#### RECORDS TO PROCESS ####

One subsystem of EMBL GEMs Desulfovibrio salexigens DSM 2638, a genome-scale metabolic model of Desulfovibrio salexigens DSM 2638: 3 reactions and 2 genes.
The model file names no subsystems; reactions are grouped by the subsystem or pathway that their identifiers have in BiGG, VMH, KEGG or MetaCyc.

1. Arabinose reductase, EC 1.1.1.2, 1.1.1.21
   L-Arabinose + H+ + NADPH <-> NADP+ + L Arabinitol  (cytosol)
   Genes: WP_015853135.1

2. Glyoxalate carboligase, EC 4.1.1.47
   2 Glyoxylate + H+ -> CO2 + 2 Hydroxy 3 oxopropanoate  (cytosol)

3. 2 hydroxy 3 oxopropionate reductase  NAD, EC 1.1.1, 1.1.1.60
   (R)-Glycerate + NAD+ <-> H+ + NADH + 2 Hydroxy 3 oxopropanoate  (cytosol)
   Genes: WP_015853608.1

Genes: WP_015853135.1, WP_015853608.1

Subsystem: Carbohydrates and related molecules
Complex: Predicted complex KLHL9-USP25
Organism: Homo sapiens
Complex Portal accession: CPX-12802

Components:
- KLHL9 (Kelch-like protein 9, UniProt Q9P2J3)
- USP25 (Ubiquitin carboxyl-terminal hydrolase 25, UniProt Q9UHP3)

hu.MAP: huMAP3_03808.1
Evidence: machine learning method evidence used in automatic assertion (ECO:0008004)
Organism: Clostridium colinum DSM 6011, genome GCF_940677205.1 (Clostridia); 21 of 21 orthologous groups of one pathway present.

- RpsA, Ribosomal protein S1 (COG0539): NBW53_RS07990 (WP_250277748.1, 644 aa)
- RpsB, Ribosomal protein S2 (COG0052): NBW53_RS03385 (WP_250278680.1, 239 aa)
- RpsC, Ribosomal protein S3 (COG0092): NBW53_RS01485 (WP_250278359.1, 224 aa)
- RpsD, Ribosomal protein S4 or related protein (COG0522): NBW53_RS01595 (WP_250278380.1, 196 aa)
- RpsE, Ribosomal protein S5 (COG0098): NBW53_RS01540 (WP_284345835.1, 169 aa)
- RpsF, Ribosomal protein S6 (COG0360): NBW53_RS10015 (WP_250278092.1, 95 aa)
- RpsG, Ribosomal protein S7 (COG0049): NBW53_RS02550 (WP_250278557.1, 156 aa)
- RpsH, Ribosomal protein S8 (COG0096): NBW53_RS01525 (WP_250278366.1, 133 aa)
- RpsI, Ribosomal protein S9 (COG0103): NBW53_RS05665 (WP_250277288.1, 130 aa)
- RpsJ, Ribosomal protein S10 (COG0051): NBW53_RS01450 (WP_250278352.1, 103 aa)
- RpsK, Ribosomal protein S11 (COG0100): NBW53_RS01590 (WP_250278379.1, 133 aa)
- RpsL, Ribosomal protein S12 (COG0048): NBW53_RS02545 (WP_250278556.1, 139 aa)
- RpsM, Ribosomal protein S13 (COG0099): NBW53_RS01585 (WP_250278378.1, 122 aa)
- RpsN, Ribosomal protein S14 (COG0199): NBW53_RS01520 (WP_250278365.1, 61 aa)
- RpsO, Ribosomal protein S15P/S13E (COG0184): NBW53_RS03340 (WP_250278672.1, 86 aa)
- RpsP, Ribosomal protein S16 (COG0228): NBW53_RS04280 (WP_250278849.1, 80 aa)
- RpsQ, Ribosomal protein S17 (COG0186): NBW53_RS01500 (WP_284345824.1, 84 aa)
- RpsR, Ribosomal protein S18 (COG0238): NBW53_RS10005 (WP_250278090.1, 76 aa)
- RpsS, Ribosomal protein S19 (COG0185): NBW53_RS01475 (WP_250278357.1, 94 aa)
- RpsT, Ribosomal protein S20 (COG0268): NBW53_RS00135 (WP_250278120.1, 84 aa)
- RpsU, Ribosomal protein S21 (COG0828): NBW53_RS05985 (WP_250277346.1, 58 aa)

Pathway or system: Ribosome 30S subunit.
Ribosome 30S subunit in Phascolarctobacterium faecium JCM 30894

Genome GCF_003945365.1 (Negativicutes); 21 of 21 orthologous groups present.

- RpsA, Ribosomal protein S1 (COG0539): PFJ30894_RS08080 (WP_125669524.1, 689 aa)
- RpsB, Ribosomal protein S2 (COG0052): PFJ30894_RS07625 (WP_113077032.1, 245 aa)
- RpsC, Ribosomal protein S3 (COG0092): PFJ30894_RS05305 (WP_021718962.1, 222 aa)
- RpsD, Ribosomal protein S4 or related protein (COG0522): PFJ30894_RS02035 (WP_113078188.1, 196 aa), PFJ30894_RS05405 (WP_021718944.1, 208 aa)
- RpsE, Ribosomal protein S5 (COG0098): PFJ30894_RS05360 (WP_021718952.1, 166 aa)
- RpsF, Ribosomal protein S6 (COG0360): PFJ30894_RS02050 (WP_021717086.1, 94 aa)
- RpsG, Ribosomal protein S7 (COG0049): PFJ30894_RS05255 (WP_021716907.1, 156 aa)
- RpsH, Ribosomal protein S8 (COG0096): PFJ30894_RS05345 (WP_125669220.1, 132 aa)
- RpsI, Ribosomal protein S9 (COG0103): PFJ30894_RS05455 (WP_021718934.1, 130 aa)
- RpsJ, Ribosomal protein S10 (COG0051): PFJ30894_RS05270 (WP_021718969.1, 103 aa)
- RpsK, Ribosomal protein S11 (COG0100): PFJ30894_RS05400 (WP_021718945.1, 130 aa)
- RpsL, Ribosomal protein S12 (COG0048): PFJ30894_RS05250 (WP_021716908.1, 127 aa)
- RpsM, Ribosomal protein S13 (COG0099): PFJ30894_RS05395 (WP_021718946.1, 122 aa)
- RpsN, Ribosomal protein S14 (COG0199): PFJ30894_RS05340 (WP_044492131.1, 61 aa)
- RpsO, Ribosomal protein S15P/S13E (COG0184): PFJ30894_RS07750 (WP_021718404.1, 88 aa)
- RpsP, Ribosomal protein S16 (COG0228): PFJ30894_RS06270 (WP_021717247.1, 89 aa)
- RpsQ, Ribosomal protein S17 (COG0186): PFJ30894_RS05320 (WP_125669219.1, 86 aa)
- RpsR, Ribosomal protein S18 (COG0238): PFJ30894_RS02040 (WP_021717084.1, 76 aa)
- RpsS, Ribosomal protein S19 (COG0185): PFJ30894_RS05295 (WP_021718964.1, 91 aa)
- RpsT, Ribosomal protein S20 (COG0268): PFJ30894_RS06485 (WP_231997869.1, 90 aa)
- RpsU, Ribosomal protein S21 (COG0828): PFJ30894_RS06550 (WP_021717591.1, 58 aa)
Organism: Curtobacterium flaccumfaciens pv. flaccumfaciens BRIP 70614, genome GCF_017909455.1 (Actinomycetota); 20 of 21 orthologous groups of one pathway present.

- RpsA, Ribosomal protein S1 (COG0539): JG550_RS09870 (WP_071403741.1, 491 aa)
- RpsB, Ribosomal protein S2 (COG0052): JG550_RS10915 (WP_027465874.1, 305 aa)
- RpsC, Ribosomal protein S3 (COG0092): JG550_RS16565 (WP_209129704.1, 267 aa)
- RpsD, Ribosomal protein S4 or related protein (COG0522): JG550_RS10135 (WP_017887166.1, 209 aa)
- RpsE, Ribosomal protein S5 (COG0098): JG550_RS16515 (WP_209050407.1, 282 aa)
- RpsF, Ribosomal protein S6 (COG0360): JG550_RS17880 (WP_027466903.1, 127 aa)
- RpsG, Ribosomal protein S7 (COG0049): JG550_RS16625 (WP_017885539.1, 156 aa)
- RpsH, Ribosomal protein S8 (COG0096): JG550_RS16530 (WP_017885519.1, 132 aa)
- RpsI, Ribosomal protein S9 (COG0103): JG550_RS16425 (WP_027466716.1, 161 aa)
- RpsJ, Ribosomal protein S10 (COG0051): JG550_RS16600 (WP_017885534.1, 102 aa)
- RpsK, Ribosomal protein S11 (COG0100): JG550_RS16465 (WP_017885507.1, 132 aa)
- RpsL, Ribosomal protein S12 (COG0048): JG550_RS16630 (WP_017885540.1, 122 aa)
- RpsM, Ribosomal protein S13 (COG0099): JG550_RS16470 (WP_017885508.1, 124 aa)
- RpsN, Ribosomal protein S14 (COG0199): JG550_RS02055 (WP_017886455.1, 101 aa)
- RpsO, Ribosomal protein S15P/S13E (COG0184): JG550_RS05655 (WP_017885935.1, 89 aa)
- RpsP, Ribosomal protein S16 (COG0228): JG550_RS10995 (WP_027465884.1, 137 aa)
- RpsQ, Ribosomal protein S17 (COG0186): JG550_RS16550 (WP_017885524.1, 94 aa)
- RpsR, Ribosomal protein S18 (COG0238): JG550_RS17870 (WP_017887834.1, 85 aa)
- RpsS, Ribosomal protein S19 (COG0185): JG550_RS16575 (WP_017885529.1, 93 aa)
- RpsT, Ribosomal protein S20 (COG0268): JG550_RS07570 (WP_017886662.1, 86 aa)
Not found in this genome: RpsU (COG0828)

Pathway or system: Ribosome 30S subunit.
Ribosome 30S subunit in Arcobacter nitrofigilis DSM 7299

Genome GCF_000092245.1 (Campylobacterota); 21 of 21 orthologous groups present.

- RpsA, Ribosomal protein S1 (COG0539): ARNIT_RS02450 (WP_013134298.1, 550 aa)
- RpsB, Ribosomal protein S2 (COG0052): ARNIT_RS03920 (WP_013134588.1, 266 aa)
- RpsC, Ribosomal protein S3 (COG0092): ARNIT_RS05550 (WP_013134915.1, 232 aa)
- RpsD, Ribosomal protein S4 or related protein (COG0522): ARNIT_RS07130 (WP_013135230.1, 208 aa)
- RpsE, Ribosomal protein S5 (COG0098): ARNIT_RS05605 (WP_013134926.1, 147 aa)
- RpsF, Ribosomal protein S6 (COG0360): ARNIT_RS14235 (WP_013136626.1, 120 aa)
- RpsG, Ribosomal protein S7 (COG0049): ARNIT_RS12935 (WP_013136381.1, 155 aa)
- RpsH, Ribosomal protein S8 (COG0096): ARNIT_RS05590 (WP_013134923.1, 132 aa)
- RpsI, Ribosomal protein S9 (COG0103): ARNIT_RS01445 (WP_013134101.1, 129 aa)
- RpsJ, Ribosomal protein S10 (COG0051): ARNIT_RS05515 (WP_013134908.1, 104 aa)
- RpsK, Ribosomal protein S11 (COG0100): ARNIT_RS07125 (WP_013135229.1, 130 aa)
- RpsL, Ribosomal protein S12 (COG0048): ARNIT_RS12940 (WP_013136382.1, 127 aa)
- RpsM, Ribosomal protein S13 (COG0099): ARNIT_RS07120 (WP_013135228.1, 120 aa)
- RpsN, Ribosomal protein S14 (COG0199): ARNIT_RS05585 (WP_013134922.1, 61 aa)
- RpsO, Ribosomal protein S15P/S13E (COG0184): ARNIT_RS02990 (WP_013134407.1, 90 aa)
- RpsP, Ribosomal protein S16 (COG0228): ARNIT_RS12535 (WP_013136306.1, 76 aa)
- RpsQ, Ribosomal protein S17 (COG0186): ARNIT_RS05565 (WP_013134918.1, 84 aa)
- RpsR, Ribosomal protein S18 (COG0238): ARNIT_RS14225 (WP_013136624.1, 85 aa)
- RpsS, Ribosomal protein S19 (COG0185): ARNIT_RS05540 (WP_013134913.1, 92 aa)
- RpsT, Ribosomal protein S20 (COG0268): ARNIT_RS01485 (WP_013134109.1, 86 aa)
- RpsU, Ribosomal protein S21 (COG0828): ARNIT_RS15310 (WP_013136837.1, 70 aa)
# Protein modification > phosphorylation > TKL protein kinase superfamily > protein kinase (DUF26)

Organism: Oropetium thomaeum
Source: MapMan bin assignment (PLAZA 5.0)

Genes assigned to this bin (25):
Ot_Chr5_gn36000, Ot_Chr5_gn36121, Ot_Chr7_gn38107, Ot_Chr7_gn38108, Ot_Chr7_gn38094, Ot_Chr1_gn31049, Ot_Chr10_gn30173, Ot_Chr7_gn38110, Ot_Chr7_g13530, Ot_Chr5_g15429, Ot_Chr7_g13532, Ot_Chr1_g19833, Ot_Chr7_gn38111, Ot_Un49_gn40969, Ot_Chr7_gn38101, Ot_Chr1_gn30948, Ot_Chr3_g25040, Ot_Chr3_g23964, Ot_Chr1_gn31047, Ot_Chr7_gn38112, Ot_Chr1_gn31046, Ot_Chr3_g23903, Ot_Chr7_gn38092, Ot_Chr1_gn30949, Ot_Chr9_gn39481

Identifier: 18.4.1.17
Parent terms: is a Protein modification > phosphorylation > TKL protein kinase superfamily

####

— YOUR GOAL —
Reproduce exactly the lines from the one containing "- RpsO, Ribosomal protein S15P/S13E (COG0184): ARNIT_RS02990" through the last line of the records above, including both, and nothing else.

— ANSWER BOX —
- RpsO, Ribosomal protein S15P/S13E (COG0184): ARNIT_RS02990 (WP_013134407.1, 90 aa)
- RpsP, Ribosomal protein S16 (COG0228): ARNIT_RS12535 (WP_013136306.1, 76 aa)
- RpsQ, Ribosomal protein S17 (COG0186): ARNIT_RS05565 (WP_013134918.1, 84 aa)
- RpsR, Ribosomal protein S18 (COG0238): ARNIT_RS14225 (WP_013136624.1, 85 aa)
- RpsS, Ribosomal protein S19 (COG0185): ARNIT_RS05540 (WP_013134913.1, 92 aa)
- RpsT, Ribosomal protein S20 (COG0268): ARNIT_RS01485 (WP_013134109.1, 86 aa)
- RpsU, Ribosomal protein S21 (COG0828): ARNIT_RS15310 (WP_013136837.1, 70 aa)
# Protein modification > phosphorylation > TKL protein kinase superfamily > protein kinase (DUF26)

Organism: Oropetium thomaeum
Source: MapMan bin assignment (PLAZA 5.0)

Genes assigned to this bin (25):
Ot_Chr5_gn36000, Ot_Chr5_gn36121, Ot_Chr7_gn38107, Ot_Chr7_gn38108, Ot_Chr7_gn38094, Ot_Chr1_gn31049, Ot_Chr10_gn30173, Ot_Chr7_gn38110, Ot_Chr7_g13530, Ot_Chr5_g15429, Ot_Chr7_g13532, Ot_Chr1_g19833, Ot_Chr7_gn38111, Ot_Un49_gn40969, Ot_Chr7_gn38101, Ot_Chr1_gn30948, Ot_Chr3_g25040, Ot_Chr3_g23964, Ot_Chr1_gn31047, Ot_Chr7_gn38112, Ot_Chr1_gn31046, Ot_Chr3_g23903, Ot_Chr7_gn38092, Ot_Chr1_gn30949, Ot_Chr9_gn39481

Identifier: 18.4.1.17
Parent terms: is a Protein modification > phosphorylation > TKL protein kinase superfamily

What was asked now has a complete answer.